** TASK DESCRIPTION **
Where in the records does the word "enables" occur? Copy each line in which it does.

** DATA **
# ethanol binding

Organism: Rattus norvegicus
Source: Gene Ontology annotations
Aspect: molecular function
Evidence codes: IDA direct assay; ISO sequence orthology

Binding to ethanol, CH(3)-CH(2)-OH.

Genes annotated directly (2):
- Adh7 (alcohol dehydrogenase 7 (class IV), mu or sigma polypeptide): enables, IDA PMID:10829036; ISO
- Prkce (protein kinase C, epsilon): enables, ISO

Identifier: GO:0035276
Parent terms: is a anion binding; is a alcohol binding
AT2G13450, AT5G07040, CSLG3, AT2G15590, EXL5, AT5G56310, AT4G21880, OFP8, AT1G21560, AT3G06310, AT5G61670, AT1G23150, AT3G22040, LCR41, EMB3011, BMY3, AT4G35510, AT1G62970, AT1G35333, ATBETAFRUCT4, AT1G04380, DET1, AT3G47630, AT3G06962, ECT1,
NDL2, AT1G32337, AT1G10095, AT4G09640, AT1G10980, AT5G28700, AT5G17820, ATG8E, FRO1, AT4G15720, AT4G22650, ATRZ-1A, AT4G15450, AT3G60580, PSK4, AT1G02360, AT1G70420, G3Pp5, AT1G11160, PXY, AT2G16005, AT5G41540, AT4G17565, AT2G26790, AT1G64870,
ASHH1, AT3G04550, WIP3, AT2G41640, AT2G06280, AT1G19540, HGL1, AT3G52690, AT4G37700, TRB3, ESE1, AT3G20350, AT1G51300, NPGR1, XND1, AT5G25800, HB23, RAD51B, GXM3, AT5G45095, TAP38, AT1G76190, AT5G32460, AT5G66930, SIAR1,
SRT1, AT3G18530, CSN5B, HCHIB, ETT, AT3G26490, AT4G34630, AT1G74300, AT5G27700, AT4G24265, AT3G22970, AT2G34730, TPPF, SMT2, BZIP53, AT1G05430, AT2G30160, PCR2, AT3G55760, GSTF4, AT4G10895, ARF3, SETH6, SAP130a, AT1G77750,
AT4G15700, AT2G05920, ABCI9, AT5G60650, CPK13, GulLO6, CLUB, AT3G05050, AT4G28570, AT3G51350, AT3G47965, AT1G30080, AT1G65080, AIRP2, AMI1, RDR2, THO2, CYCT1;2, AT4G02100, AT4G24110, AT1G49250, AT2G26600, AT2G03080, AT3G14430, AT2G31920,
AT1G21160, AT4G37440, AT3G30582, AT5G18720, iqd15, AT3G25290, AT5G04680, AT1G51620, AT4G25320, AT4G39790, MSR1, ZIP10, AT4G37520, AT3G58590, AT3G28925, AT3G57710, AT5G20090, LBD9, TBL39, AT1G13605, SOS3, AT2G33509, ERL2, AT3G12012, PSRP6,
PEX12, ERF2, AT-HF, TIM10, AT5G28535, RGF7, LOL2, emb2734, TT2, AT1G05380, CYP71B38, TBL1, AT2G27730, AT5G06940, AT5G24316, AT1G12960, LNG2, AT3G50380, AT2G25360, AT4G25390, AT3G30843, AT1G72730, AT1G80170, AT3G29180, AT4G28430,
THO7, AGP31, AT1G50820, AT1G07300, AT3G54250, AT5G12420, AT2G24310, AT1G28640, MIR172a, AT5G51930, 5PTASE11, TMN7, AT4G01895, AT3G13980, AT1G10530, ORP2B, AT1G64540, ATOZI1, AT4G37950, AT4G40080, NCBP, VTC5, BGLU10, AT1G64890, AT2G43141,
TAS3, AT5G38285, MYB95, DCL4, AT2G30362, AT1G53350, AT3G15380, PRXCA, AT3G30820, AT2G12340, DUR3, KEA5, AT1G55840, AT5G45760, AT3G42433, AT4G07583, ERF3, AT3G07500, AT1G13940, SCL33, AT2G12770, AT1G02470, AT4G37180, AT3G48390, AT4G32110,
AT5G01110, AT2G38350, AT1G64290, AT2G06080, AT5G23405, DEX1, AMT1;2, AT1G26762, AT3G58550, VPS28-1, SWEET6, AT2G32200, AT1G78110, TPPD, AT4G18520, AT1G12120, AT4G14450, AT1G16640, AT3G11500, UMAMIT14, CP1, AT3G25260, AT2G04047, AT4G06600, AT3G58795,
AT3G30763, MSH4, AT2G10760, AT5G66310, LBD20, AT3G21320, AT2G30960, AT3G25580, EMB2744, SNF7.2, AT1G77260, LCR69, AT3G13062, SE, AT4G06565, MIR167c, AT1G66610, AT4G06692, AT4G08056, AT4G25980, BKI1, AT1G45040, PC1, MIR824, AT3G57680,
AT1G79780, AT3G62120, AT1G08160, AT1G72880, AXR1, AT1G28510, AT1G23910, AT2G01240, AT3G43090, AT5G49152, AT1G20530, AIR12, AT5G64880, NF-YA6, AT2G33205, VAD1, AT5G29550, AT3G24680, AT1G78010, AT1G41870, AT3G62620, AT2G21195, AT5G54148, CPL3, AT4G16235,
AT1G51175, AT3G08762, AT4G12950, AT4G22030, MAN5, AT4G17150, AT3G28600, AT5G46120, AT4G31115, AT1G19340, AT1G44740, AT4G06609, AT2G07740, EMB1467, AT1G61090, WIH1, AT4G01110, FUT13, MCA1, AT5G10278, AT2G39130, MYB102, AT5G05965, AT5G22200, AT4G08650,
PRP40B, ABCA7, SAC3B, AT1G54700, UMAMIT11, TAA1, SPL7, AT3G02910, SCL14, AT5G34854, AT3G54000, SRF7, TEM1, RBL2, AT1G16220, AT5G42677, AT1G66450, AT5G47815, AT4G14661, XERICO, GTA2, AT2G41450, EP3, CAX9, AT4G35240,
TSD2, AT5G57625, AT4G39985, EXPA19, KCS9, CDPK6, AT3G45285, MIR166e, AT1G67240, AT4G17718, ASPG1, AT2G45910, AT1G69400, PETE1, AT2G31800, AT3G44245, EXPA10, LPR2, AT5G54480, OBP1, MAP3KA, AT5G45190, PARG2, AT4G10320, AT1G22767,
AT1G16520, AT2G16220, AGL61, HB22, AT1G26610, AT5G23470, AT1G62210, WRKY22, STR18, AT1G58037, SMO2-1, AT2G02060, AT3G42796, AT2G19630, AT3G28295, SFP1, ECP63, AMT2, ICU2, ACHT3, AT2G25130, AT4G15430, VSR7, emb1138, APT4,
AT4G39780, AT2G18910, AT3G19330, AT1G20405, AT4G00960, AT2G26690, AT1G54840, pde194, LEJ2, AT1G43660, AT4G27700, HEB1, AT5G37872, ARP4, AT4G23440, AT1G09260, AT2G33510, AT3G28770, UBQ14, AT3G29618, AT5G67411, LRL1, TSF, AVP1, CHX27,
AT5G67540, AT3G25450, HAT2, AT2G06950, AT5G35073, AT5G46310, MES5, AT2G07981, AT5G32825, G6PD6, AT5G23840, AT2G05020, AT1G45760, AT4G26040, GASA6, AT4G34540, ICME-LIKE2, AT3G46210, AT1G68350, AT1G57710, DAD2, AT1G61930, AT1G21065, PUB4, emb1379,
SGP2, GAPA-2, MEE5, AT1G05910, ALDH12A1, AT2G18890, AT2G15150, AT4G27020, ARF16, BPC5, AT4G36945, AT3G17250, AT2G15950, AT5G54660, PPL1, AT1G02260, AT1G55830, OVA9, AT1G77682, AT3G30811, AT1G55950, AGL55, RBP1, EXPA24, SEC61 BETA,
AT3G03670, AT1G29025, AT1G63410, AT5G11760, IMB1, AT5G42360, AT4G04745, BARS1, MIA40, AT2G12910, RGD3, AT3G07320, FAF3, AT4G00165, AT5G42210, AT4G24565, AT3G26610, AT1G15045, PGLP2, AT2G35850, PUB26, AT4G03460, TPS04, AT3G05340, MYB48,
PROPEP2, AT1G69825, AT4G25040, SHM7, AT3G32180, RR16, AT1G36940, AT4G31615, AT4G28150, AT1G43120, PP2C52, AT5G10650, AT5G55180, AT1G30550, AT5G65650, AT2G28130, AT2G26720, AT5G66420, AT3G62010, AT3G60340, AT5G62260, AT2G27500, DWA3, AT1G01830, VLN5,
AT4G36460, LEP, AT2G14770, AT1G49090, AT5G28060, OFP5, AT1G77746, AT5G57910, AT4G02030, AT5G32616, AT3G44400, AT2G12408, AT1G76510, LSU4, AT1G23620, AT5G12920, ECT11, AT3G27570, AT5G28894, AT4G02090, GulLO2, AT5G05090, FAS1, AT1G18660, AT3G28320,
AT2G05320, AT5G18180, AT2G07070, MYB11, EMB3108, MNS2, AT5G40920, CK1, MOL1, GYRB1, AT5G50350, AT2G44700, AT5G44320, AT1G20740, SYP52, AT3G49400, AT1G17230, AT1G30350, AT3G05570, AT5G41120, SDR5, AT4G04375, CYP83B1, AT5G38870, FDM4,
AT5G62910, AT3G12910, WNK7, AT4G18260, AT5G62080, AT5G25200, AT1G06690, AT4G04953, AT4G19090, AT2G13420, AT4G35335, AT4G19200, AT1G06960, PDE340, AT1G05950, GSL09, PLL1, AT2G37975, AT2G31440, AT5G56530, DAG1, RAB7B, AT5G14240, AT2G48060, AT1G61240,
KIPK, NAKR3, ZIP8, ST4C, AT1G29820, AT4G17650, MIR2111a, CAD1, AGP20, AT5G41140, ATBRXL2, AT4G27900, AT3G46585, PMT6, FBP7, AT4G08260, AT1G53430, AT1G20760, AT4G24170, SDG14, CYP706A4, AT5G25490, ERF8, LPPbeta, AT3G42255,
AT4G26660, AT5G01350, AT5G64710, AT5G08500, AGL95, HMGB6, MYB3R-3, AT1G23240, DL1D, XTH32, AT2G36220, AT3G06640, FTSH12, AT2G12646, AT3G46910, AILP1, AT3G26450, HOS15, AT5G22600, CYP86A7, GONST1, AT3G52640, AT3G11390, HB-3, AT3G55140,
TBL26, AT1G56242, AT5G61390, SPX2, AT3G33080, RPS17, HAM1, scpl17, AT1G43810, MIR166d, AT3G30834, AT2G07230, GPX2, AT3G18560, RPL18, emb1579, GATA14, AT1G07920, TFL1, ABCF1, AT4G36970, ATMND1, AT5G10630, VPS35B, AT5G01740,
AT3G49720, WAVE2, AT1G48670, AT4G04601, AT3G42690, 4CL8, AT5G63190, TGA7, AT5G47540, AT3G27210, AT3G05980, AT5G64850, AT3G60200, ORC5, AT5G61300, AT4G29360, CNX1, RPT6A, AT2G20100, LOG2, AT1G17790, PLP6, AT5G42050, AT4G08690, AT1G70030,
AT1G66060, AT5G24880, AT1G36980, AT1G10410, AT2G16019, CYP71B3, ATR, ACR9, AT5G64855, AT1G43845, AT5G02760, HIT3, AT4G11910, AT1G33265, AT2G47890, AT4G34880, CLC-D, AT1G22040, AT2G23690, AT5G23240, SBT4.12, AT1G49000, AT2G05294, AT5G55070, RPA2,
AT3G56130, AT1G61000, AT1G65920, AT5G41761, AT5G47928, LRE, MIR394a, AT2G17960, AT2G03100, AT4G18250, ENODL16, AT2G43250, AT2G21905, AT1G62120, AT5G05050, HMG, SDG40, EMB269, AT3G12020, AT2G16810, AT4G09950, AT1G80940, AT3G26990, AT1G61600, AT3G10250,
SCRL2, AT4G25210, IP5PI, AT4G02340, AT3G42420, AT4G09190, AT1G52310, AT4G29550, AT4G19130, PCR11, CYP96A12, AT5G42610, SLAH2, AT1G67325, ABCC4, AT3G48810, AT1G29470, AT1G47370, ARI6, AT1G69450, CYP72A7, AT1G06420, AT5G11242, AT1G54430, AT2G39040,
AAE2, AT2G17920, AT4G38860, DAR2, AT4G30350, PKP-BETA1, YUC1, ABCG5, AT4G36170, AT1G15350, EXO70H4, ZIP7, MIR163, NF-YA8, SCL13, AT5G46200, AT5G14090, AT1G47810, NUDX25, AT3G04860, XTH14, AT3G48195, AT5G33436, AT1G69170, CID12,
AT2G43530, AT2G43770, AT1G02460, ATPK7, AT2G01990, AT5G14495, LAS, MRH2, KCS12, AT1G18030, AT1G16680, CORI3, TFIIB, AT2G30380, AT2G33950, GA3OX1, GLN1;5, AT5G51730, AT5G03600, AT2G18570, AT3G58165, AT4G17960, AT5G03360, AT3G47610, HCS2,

** ANSWER **
- Adh7 (alcohol dehydrogenase 7 (class IV), mu or sigma polypeptide): enables, IDA PMID:10829036; ISO
- Prkce (protein kinase C, epsilon): enables, ISO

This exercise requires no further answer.